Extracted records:
■ ■ ■ ■

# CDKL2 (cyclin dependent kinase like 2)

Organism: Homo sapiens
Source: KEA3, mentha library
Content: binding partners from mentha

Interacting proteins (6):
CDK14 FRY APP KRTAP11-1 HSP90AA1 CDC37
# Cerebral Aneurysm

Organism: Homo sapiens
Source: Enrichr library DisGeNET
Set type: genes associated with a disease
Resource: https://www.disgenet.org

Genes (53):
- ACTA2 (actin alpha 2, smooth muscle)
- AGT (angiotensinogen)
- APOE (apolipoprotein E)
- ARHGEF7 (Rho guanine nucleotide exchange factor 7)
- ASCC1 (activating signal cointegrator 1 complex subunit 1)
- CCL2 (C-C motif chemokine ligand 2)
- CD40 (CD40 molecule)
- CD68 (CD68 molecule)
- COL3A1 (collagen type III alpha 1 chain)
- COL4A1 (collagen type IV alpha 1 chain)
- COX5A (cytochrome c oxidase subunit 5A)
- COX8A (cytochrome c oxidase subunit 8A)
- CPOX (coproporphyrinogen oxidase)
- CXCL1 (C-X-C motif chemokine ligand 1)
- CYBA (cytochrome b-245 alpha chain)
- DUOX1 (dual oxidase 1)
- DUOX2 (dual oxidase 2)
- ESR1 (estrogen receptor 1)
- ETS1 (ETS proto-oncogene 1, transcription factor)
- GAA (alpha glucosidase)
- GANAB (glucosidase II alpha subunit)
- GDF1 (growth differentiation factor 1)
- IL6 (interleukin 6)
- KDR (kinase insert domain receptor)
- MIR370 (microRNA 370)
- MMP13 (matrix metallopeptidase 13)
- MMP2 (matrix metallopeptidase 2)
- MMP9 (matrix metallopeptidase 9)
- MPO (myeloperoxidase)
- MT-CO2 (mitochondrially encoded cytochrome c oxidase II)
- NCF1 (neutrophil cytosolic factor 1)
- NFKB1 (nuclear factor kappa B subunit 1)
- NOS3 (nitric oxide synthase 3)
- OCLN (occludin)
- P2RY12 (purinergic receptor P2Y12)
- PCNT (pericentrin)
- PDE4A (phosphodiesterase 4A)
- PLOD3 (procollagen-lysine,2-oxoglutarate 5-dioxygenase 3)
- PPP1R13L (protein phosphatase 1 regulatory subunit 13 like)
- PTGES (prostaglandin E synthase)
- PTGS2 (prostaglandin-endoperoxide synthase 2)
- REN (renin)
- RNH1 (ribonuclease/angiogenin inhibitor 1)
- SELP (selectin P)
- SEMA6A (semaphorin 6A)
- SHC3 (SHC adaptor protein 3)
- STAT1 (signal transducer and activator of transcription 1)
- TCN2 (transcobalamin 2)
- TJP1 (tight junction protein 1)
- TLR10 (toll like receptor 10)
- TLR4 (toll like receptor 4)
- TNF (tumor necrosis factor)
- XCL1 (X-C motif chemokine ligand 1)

■ ■ ■ ■

REQUIRED ACTION:
Find "- COL4A1 (collagen type IV alpha 1 chain)" in the entries above and copy that whole line exactly, then each line after it through the line that contains "- ETS1 (ETS".

RESULT BELOW:
- COL4A1 (collagen type IV alpha 1 chain)
- COX5A (cytochrome c oxidase subunit 5A)
- COX8A (cytochrome c oxidase subunit 8A)
- CPOX (coproporphyrinogen oxidase)
- CXCL1 (C-X-C motif chemokine ligand 1)
- CYBA (cytochrome b-245 alpha chain)
- DUOX1 (dual oxidase 1)
- DUOX2 (dual oxidase 2)
- ESR1 (estrogen receptor 1)
- ETS1 (ETS proto-oncogene 1, transcription factor)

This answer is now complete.